Moody's reviews Broadcom's ratings for downgrade on announced bid for Symantec's Enterprise Security segment

08 Aug 2019

New York, August 08, 2019 -- Moody's Investors Service ("Moody's") placed Broadcom Cayman Finance Ltd.'s ("Broadcom Cayman") senior unsecured ratings and Broadcom Inc.'s ("Broadcom") P-3 short term rating and Baa3 senior unsecured ratings, on review for downgrade following Broadcom's (the publicly-traded parent company of Broadcom Cayman) announcement that it has agreed to acquire Symantec Corporation's ("Symantec") Enterprise Security segment ("Enterprise") in a debt-free cash-free asset acquisition for about $10.7 billion in cash. Broadcom plans to fund the acquisition with new debt.

RATINGS RATIONALE

The acquisition will diversify Broadcom's product exposure, expanding the company into the enterprise cyber security market. Enterprise will provide a very strong portfolio of cyber security products, including products for endpoints, networks, email, and cloud applications.

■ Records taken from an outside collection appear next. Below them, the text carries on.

RNA biosynthesis > RNA polymerase II-dependent transcription > transcription co-activation > MEDIATOR complex > other components > component MED26
Solanum tuberosum, MapMan bin assignment (PLAZA 5.0)

Identifier: 15.3.4.4.5.2
Parent terms: is a RNA biosynthesis > RNA polymerase II-dependent transcription > transcription co-activation > MEDIATOR complex > other components

Genes assigned to this bin (1):
- LOC102586751 (probable mediator of RNA polymerase II transcription subunit 26b)
Organism: Kangiella spongicola. Proteins placed by automatic annotation (unreviewed entries).

Sub-pathway: glycine from L-threonine
Step 1 of 2: L-threonine 3-dehydrogenase (EC 1.1.1.103). Genes: tdh (DL796_03735, A0A318DBD2)
  L-threonine + NAD(+) = (2S)-2-amino-3-oxobutanoate + NADH + H(+) [RHEA:13161]
Step 2 of 2: glycine C-acetyltransferase (EC 2.3.1.29). Genes: kbl (DL796_03740, A0A318D9C3)
  glycine + acetyl-CoA = (2S)-2-amino-3-oxobutanoate + CoA [RHEA:20736]

Pathway: L-threonine degradation via oxydo-reductase pathway (amino-acid degradation) in Kangiella spongicola.
One subsystem of AGORA2 Paeniclostridium sordellii R26833, a genome-scale metabolic model of Paeniclostridium sordellii R26833, version 2.01: 12 reactions and 13 genes.
Reactions are grouped by the subsystem they have in other AGORA2 strains.

- S-Adenosyl-L-homocysteine + H2O <=> Adenosine + L-homocysteine in the cytoplasm. Adenosylhomocysteinase (EC 3.3.1.1), encoded by Paeniclostridium_sordellii_R26833__.RAST.CDS.1457.
- 5-Methyltetrahydrofolate + L-homocysteine <=> H+ + L-methionine + 5,6,7,8-Tetrahydrofolate in the cytoplasm. 5-MethyltetrahydrofolateL-homocysteine S-methyltransferase (EC 2.1.1.13), encoded by Paeniclostridium_sordellii_R26833__.RAST.CDS.423.
- ATP + H2O + L-methionine => S-Adenosyl-L-methionine + phosphate + Diphosphate in the cytoplasm. Methionine Adenosyltransferase (EC 2.5.1.6), encoded by Paeniclostridium_sordellii_R26833__.RAST.CDS.3253 or Paeniclostridium_sordellii_R26833__.RAST.CDS.1531.
- H2O + L-methionine => 2-Oxobutanoate + Methanethiol + Ammonium in the cytoplasm. methionine g lyase (EC 4.4.1.11), no gene assigned.
- L-Methionine Sulfoxide + Reduced thioredoxin <=> H2O + L-methionine + Oxidized thioredoxin in the cytoplasm. L-methionine-S-oxide reductase, reversible (EC 1.8.4.13, 1.8.4.14), encoded by Paeniclostridium_sordellii_R26833__.RAST.CDS.3169.
- O-Acetyl-L-serine + Reduced thioredoxin + thiosulfate(2-) <=> Acetate + L-cysteine + H+ + Sulfite + Oxidized thioredoxin in the cytoplasm. cysteine synthase (Thiosulfate) (EC 2.5.1.47), encoded by Paeniclostridium_sordellii_R26833__.RAST.CDS.215.
- L-cysteine + H2O => Hydrogen sulfide + Ammonium + Pyruvate in the cytoplasm. Cysteine Desulfhydrase (EC 4.4.1.1), encoded by Paeniclostridium_sordellii_R26833__.RAST.CDS.780.
- O-Acetyl-L-serine + Hydrogen sulfide => Acetate + L-cysteine + H+ in the cytoplasm. cysteine synthase (EC 2.5.1.47), encoded by Paeniclostridium_sordellii_R26833__.RAST.CDS.215.
- S-Adenosyl-L-homocysteine + H2O <=> Adenine + S-Ribosyl-L-homocysteine in the cytoplasm. S-adenosylhomocysteine nucleosidase reversible (EC 3.2.2.9), encoded by (Paeniclostridium_sordellii_R26833__.RAST.CDS.1586 or Paeniclostridium_sordellii_R26833__.RAST.CDS.1741 or Paeniclostridium_sordellii_R26833__.RAST.CDS.2345) and (Paeniclostridium_sordellii_R26833__.RAST.CDS.1586 or Paeniclostridium_sordellii_R26833__.RAST.CDS.2345 or Paeniclostridium_sordellii_R26833__.RAST.CDS.1741).
- L-cystathionine + H2O => L-homocysteine + Ammonium + Pyruvate in the cytoplasm. cystathionine b-lyase (EC 4.4.1.8), encoded by Paeniclostridium_sordellii_R26833__.RAST.CDS.780.
- Acetyl-CoA + L-serine => O-Acetyl-L-serine + CoA in the cytoplasm. Serine acetyltransferase (EC 2.3.1.30), encoded by Paeniclostridium_sordellii_R26833__.RAST.CDS.216.
- L-serine => Ammonium + Pyruvate in the cytoplasm. L-Serine Ammonia-Lyase Ec:4.3.1.17, encoded by Paeniclostridium_sordellii_R26833__.RAST.CDS.1266 and Paeniclostridium_sordellii_R26833__.RAST.CDS.1267.

Subsystem: Methionine and cysteine metabolism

Funding this acquisition will clearly result in higher leverage. Moody's expects that debt to combined company EBITDA will be about 4.3x (proforma, Moody's adjusted, twelve months ended May 5, 2019, excluding targeted synergies). This re-leveraging of the balance sheet follows the acquisition of CA, Inc. in November 2018 by only nine months, suggesting that Broadcom may maintain leverage above 3.5x debt to EBITDA (Moody's adjusted) on an ongoing basis. Moreover, Broadcom intends to reduce the cost structure of the business by $1 billion over the year following closing. This introduces significant potential execution risks depending on the business functions bearing the cost reductions, particularly to the extent these reduction focus on the sales force, product support, and research and development operations.

Still, based on Moody's expectation that Broadcom will fund the acquisition with prepayable unsecured bank debt, Broadcom's stated intention to curtail share repurchases in order to direct cash toward debt repayment, and strong free cash flow generation, Moody's expects a rapidly improving leverage profile, with debt to EBITDA (Moody's adjusted) declining by over 0.5 turns over the year following closing as debt is repaid and cost synergies are realized.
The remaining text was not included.